Robert Fisk: Bravery, tears and broken dreams

Mount Ararat, towering symbol of Armenia, is an awful reminder of
wrongs unrighted

The Independent/UK
Published: 04 August 2007

There is nothing so infinitely sad – so pitiful and yet so courageous
– as a people who yearn to return to a land for ever denied them;

the Poles to Brest Litovsk, the Germans to Silesia, the Palestinians
to that part of Palestine that is now Israel. When a people claim to
have settled again in their ancestral lands – the Israelis, for
example, at the cost of "cleansing" 750,000 Arabs who had perfectly
legitimate rights to their homes – the world becomes misty eyed.

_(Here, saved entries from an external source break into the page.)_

MapMan bin: Protein biosynthesis > organelle machinery > plastidial ribosome > large ribosomal subunit proteome
Species: Oryza brachyantha
Database: MapMan bin assignment (PLAZA 5.0)
Identifier: 17.7.2.1
Parent terms: is a Protein biosynthesis > organelle machinery > plastidial ribosome
Child terms with annotated genes: Protein biosynthesis > organelle machinery > plastidial ribosome > large ribosomal subunit proteome > component psRPL1 (1); Protein biosynthesis > organelle machinery > plastidial ribosome > large ribosomal subunit proteome > component psRPL12 (2); Protein biosynthesis > organelle machinery > plastidial ribosome > large ribosomal subunit proteome > component psRPL13 (1); Protein biosynthesis > organelle machinery > plastidial ribosome > large ribosomal subunit proteome > component psRPL15 (1); Protein biosynthesis > organelle machinery > plastidial ribosome > large ribosomal subunit proteome > component psRPL17 (1); Protein biosynthesis > organelle machinery > plastidial ribosome > large ribosomal subunit proteome > component psRPL18 (1); Protein biosynthesis > organelle machinery > plastidial ribosome > large ribosomal subunit proteome > component psRPL19 (1); Protein biosynthesis > organelle machinery > plastidial ribosome > large ribosomal subunit proteome > component psRPL21 (1); Protein biosynthesis > organelle machinery > plastidial ribosome > large ribosomal subunit proteome > component psRPL27 (1); Protein biosynthesis > organelle machinery > plastidial ribosome > large ribosomal subunit proteome > component psRPL28 (1); Protein biosynthesis > organelle machinery > plastidial ribosome > large ribosomal subunit proteome > component psRPL29 (1); Protein biosynthesis > organelle machinery > plastidial ribosome > large ribosomal subunit proteome > component psRPL31 (1); Protein biosynthesis > organelle machinery > plastidial ribosome > large ribosomal subunit proteome > component psRPL34 (1); Protein biosynthesis > organelle machinery > plastidial ribosome > large ribosomal subunit proteome > component psRPL3 (1); Protein biosynthesis > organelle machinery > plastidial ribosome > large ribosomal subunit proteome > component psRPL35 (1); Protein biosynthesis > organelle machinery > plastidial ribosome > large ribosomal subunit proteome > component psPSRP5 (1); Protein biosynthesis > organelle machinery > plastidial ribosome > large ribosomal subunit proteome > component psRPL4 (1); Protein biosynthesis > organelle machinery > plastidial ribosome > large ribosomal subunit proteome > component psRPL5 (1); Protein biosynthesis > organelle machinery > plastidial ribosome > large ribosomal subunit proteome > component psRPL6 (1); Protein biosynthesis > organelle machinery > plastidial ribosome > large ribosomal subunit proteome > component psRPL9 (2); Protein biosynthesis > organelle machinery > plastidial ribosome > large ribosomal subunit proteome > component psRPL10 or mtRPL10 (1); Protein biosynthesis > organelle machinery > plastidial ribosome > large ribosomal subunit proteome > component psRPL11 (1)

Protein biosynthesis > organelle machinery > plastidial ribosome > large ribosomal subunit proteome > component psRPL1 (1):
- OB05G22910

Protein biosynthesis > organelle machinery > plastidial ribosome > large ribosomal subunit proteome > component psRPL12 (2):
- OB01G34680
- OB05G33730

Protein biosynthesis > organelle machinery > plastidial ribosome > large ribosomal subunit proteome > component psRPL13 (1):
OB01G39780

Protein biosynthesis > organelle machinery > plastidial ribosome > large ribosomal subunit proteome > component psRPL15 (1):
OB03G18970

Protein biosynthesis > organelle machinery > plastidial ribosome > large ribosomal subunit proteome > component psRPL17 (1):
LOC102705418

Protein biosynthesis > organelle machinery > plastidial ribosome > large ribosomal subunit proteome > component psRPL18 (1):
- LOC102719283 (50S ribosomal protein L18, chloroplastic)

Protein biosynthesis > organelle machinery > plastidial ribosome > large ribosomal subunit proteome > component psRPL19 (1):
LOC102704494

Protein biosynthesis > organelle machinery > plastidial ribosome > large ribosomal subunit proteome > component psRPL21 (1):
LOC102714260

Protein biosynthesis > organelle machinery > plastidial ribosome > large ribosomal subunit proteome > component psRPL27 (1):
LOC102709693

Protein biosynthesis > organelle machinery > plastidial ribosome > large ribosomal subunit proteome > component psRPL28 (1):
- LOC102706284 (50S ribosomal protein L28, chloroplastic)

Protein biosynthesis > organelle machinery > plastidial ribosome > large ribosomal subunit proteome > component psRPL29 (1):
LOC102709534

Protein biosynthesis > organelle machinery > plastidial ribosome > large ribosomal subunit proteome > component psRPL31 (1):
LOC102720748

Protein biosynthesis > organelle machinery > plastidial ribosome > large ribosomal subunit proteome > component psRPL34 (1):
- LOC102715623 (50S ribosomal protein L34, chloroplastic)

Protein biosynthesis > organelle machinery > plastidial ribosome > large ribosomal subunit proteome > component psRPL3 (1):
LOC102704671

Protein biosynthesis > organelle machinery > plastidial ribosome > large ribosomal subunit proteome > component psRPL35 (1):
OB06G30420

Protein biosynthesis > organelle machinery > plastidial ribosome > large ribosomal subunit proteome > component psPSRP5 (1):
- OB01G21410

Protein biosynthesis > organelle machinery > plastidial ribosome > large ribosomal subunit proteome > component psRPL4 (1):
LOC102700783

Protein biosynthesis > organelle machinery > plastidial ribosome > large ribosomal subunit proteome > component psRPL5 (1):
- OB03G11920

Protein biosynthesis > organelle machinery > plastidial ribosome > large ribosomal subunit proteome > component psRPL6 (1):
OB03G27260

Protein biosynthesis > organelle machinery > plastidial ribosome > large ribosomal subunit proteome > component psRPL9 (2):
- OB06G10620
- OB02G44570

Protein biosynthesis > organelle machinery > plastidial ribosome > large ribosomal subunit proteome > component psRPL10 or mtRPL10 (1):
- LOC102701245 (50S ribosomal protein L10, chloroplastic-like)

Protein biosynthesis > organelle machinery > plastidial ribosome > large ribosomal subunit proteome > component psRPL11 (1):
- LOC102720123 (50S ribosomal protein L11)
KBase model GCF_000185985.2: Alanine, aspartate and glutamate metabolism
Organism: Candidatus Blochmanniella vafra str. BVAF
7 reactions and 1 gene.
The model file names no subsystems; reactions are grouped by the subsystem or pathway that their identifiers have in BiGG, VMH, KEGG or MetaCyc.

1. L-Aspartate:2-oxoglutarate aminotransferase, EC 2.6.1.1
   2-Oxoglutarate + L-Aspartate ⇌ L-Glutamate + Oxaloacetate  (cytosol)
   Genes: BVAF_RS02100

2. L-Glutamate:ammonia ligase (ADP-forming), EC 6.3.1.2
   ATP + NH3 + L-Glutamate → ADP + Phosphate + L-Glutamine + H+  (cytosol)

3. L-Glutamate:NAD+ oxidoreductase (deaminating), EC 1.4.1.2, 1.4.1.3, 1.4.1.4
   NADH + NH3 + 2-Oxoglutarate + H+ → H2O + NAD + L-Glutamate  (cytosol)

4. L-Alanine:NAD+ oxidoreductase (deaminating), EC 1.4.1.1
   NADH + NH3 + Pyruvate + H+ → H2O + NAD + L-Alanine  (cytosol)

5. L-Alanine:glyoxylate aminotransferase, EC 2.6.1.44
   Pyruvate + Glycine → L-Alanine + Glyoxalate  (cytosol)

6. N-Carbamoyl-L-aspartate amidohydrolase, EC 3.5.1.7
   CO2 + NH3 + L-Aspartate → H2O + 2 H+ + N-Carbamoyl-L-aspartate  (cytosol)

7. L-Aspartate:ammonia ligase (AMP-forming), EC 6.3.1.1, 6.3.5.4
   ATP + NH3 + L-Aspartate → PPi + AMP + 2 H+ + L-Asparagine  (cytosol)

But
could any nation be more miserably bereft than one which sees, each
day, the towering symbol of its own land in the hands of another?

Mount Ararat will never return to Armenia – not to the rump state
which the Soviets created in 1920 after the Turkish genocide of one
and a half million Armenians – and its presence to the west of the
capital, Yerevan, is a desperate, awful, permanent reminder of wrongs
unrighted, of atrocities unacknowledged, of dreams never to be
fulfilled. I watched it all last week, cloud-shuffled in the morning,
blue-hazed through the afternoon, ominous, oppressive, inspiring,
magnificent, ludicrous in a way – for the freedom which it encourages
can never be used to snatch it back from the Turks – capable of
inspiring the loftiest verse and the most execrable commercialism.

There is a long-established Ararat cognac factory in Yerevan, Ararat
gift shops – largely tatty affairs of ghastly local art and far too
many models of Armenian churches – and even the Marriott Ararat

Hotel, which is more than a rung up from the old Armenia Two Hotel
wherein

Fisk stayed 15 years ago, an ex-Soviet Intourist joint whose chief
properties included the all-night rustling of cockroach armies between
the plaster and the wallpaper beside my pillow.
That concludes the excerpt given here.